Sounds fairly normal to me. 2 of my grandparents lived into their 90s, and had long periods of illness before the end. When they died it felt very much like my parents’ loss rather than mine. The end of an era, and a relief at the end of a lot of suffering. By that point I was in my 30s, and I hadn’t spent much time with them since childhood. My MIL died at 63 and my DH, despite having had quite a tricky relationship with her, was inconsolable in ways he’d never have anticipated. So you really can’t know how it will feel until it happens.

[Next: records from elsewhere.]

antiport: H+ vs succinate [e]<=>[c] | succinate [cytoplasm] + H+ [extracellular] -> H+ [cytoplasm] + succinate [extracellular] | several | - | KLMA_20795 | -
antiport: H+ vs succinate [e]<=>[c] | H+ [cytoplasm] + succinate [extracellular] -> succinate [cytoplasm] + H+ [extracellular] | several | - | KLMA_50233 | -
antiport: H+ vs succinate [e]<=>[c] | succinate [cytoplasm] + H+ [extracellular] -> H+ [cytoplasm] + succinate [extracellular] | several | - | KLMA_50233 | -
antiport: H+ vs succinate [e]<=>[c] | H+ [cytoplasm] + succinate [extracellular] -> succinate [cytoplasm] + H+ [extracellular] | several | - | KLMA_70354 | -
antiport: H+ vs succinate [e]<=>[c] | succinate [cytoplasm] + H+ [extracellular] -> H+ [cytoplasm] + succinate [extracellular] | several | - | KLMA_70354 | -
antiport: H+ vs succinate [e]<=>[c] | H+ [cytoplasm] + succinate [extracellular] -> succinate [cytoplasm] + H+ [extracellular] | several | - | KLMA_30276 | -
antiport: H+ vs succinate [e]<=>[c] | succinate [cytoplasm] + H+ [extracellular] -> H+ [cytoplasm] + succinate [extracellular] | several | - | KLMA_30276 | -
antiport: H+ vs succinate [e]<=>[c] | H+ [cytoplasm] + succinate [extracellular] -> succinate [cytoplasm] + H+ [extracellular] | several | - | KLMA_50433 | -
antiport: H+ vs succinate [e]<=>[c] | succinate [cytoplasm] + H+ [extracellular] -> H+ [cytoplasm] + succinate [extracellular] | several | - | KLMA_50433 | -
antiport: H+ vs succinate [e]<=>[c] | H+ [cytoplasm] + succinate [extracellular] -> succinate [cytoplasm] + H+ [extracellular] | several | - | KLMA_40096 | -
antiport: H+ vs succinate [e]<=>[c] | succinate [cytoplasm] + H+ [extracellular] -> H+ [cytoplasm] + succinate [extracellular] | several | - | KLMA_40096 | -
antiport: H+ vs succinate [e]<=>[c] | H+ [cytoplasm] + succinate [extracellular] -> succinate [cytoplasm] + H+ [extracellular] | several | - | KLMA_20544 | -

Subsystem: Transport
## Biotin biosynthesis, pimeloyl-ACP/CoA => biotin (module M00123, complete in this genome)
1) Pimeloyl-[acyl-carrier protein] <=> 8-Amino-7-oxononanoate. Pimeloyl-[acyl-carrier protein] + L-Alanine <=> 8-Amino-7-oxononanoate + Acyl-carrier protein + CO2 (R10124, EC 2.3.1.47). Catalysed by 8-amino-7-oxononanoate synthase: bioF (MCR_0161).
2) New starting compound: Pimeloyl-CoA <=> 8-Amino-7-oxononanoate. Pimeloyl-CoA + L-Alanine <=> 8-Amino-7-oxononanoate + CoA + CO2 (R03210, EC 2.3.1.47). Catalysed by 8-amino-7-oxononanoate synthase: bioF.
3) 8-Amino-7-oxononanoate <=> 7,8-Diaminononanoate. S-Adenosyl-L-methionine + 8-Amino-7-oxononanoate <=> S-Adenosyl-4-methylthio-2-oxobutanoate + 7,8-Diaminononanoate (R03231, EC 2.6.1.62). Catalysed by adenosylmethionine---8-amino-7-oxononanoate aminotransferase: bioA (MCR_0160).
4) 7,8-Diaminononanoate <=> Dethiobiotin. ATP + 7,8-Diaminononanoate + CO2 <=> ADP + Orthophosphate + Dethiobiotin (R03182, EC 6.3.3.3). Catalysed by dethiobiotin synthetase: bioD (MCR_0163).
5) Dethiobiotin <=> Biotin. Dethiobiotin + Sulfur donor + 2 S-Adenosyl-L-methionine + 2 e- + 2 H+ <=> Biotin + 2 L-Methionine + 2 5'-Deoxyadenosine (R01078, EC 2.8.1.6). Catalysed by biotin synthase: bioB (MCR_0420).

## Molybdenum cofactor biosynthesis, GTP => molybdenum cofactor (module M00880, complete in this genome)
1) GTP <=> (8S)-3',8-Cyclo-7,8-dihydroguanosine 5'-triphosphate. GTP + S-Adenosyl-L-methionine + Reduced acceptor <=> (8S)-3',8-Cyclo-7,8-dihydroguanosine 5'-triphosphate + 5'-Deoxyadenosine + L-Methionine + Acceptor (R09394, EC 4.1.99.22). Catalysed by GTP 3',8-cyclase: moaA (MCR_0762).
2) (8S)-3',8-Cyclo-7,8-dihydroguanosine 5'-triphosphate <=> Precursor Z. (8S)-3',8-Cyclo-7,8-dihydroguanosine 5'-triphosphate + H2O <=> Precursor Z + Diphosphate (R11372, EC 4.6.1.17). Catalysed by cyclic pyranopterin monophosphate synthase: moaC (MCR_0758).
3) Precursor Z <=> Molybdopterin. Precursor Z + 2 Thiocarboxy-[sulfur-carrier protein] <=> Molybdopterin + 2 Sulfur-carrier protein (R09395, EC 2.8.1.12). Catalysed by molybdopterin synthase catalytic subunit: moaE (MCR_0756).
4) Molybdopterin <=> Adenylated molybdopterin. ATP + Molybdopterin <=> Diphosphate + Adenylated molybdopterin (R09726, EC 2.7.7.75). Catalysed by molybdopterin adenylyltransferase: moaB (MCR_0760).
5) Adenylated molybdopterin <=> Molybdoenzyme molybdenum cofactor. Adenylated molybdopterin + Molybdate <=> Molybdoenzyme molybdenum cofactor + AMP + H2O (R09735, EC 2.10.1.1). Catalysed by molybdopterin molybdotransferase: moeA (MCR_0751).

## Adenine ribonucleotide biosynthesis, IMP => ADP,ATP (module M00049, complete in this genome)
1) IMP <=> N6-(1,2-Dicarboxyethyl)-AMP. GTP + IMP + L-Aspartate <=> GDP + Orthophosphate + N6-(1,2-Dicarboxyethyl)-AMP (R01135, EC 6.3.4.4). Catalysed by adenylosuccinate synthase: purA (MCR_0807).
2) N6-(1,2-Dicarboxyethyl)-AMP <=> AMP. N6-(1,2-Dicarboxyethyl)-AMP <=> Fumarate + AMP (R01083, EC 4.3.2.2). Catalysed by adenylosuccinate lyase: purB.
3) AMP <=> ADP. ATP + AMP <=> 2 ADP (R00127, EC 2.7.4.3). Catalysed by adenylate kinase: adk (MCR_1233).
4) ADP <=> ATP. ATP + NDP <=> ADP + Nucleoside triphosphate (R00331, EC 2.7.4.6). Catalysed by nucleoside-diphosphate kinase: ndk.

BackforGood · 24/02/2020 20:54

It’s really abstract thinking about someone dying. It’s pretty hard to really know how you’ll feel until it happens.

This ^

In the same way you can't really "get" the emotion you feel when your dc is born, you don't know how it will feel when a parent, or Grandparent dies.
I also agree that sometimes, when it is a considerably older person (which I'm guessing it may be as it is your dh's Grandparent), then there is more 'expectation' and more chance to appreciate they have lived a full life and now 'their time has come'.
People fell things differently and people express their emotions differently.

saraclara · 24/02/2020 21:05

I don't expect to feel any grief for my mum when she goes. She's had some close calls, when I felt nothing.

I will definitely grieve when my MIL dies, even though for her it would be no bad thing, as she has dementia. But I love her dearly, and she'll leave a huge gap in my life.

2toe · 24/02/2020 21:10

I don’t experience much emotion over people dying as my view on death is that it is simply the natural order of things, I know and accept it will happen. I don’t fear death for myself or others with the exception of my children, I think that is because the bond with your children is unique so I don’t think he is abnormal at all.

Gatehouse77 · 24/02/2020 21:20

I have been to many, many funerals in my lifetime (large family) and have been upset by seeing others upset but not for myself. The majority of them were for older relatives whom you 'expect' to die so I wasn't particularly emotional. Even with my grandparents (I wasn't particularly close to any of them) they were ill and died.

I do wonder sometimes how I would react if it were someone I was emotionally close to (basically DH and DC) as it would be a new experience.

DontDribbleOnTheCarpet · 24/02/2020 21:48

If he hasn't had much contact with them recently, then it's fairly normal not to feel very upset at the thought of their death. I hadn't seen my grandfather in 10 years when he died and wasn't really even upset by it. My other grandfather's death 12 years previously was devastating because we were close and he stepped in when my father couldn't be arsed with me.

When elderly people I loved have died it was always been very upsetting for me even when they were well over 90 and had awful illnesses. But that was because of the relationships we had rather than just because someone had died.

mantarays · 24/02/2020 21:50

I believe we have physical and mental barriers in place that prevent us from “feeling” things that haven’t happened. You can imagine what you might feel but you won’t feel it until it actually takes place, of that makes sense.

Rosspoldarkssaddle · 24/02/2020 21:55

No one really knows how they will feel until it happens. Sometimes it sneaks on you and bites you on the bum when you don't expect it. Other times you think it should but it doesn't. Grief is weird and unpredictable.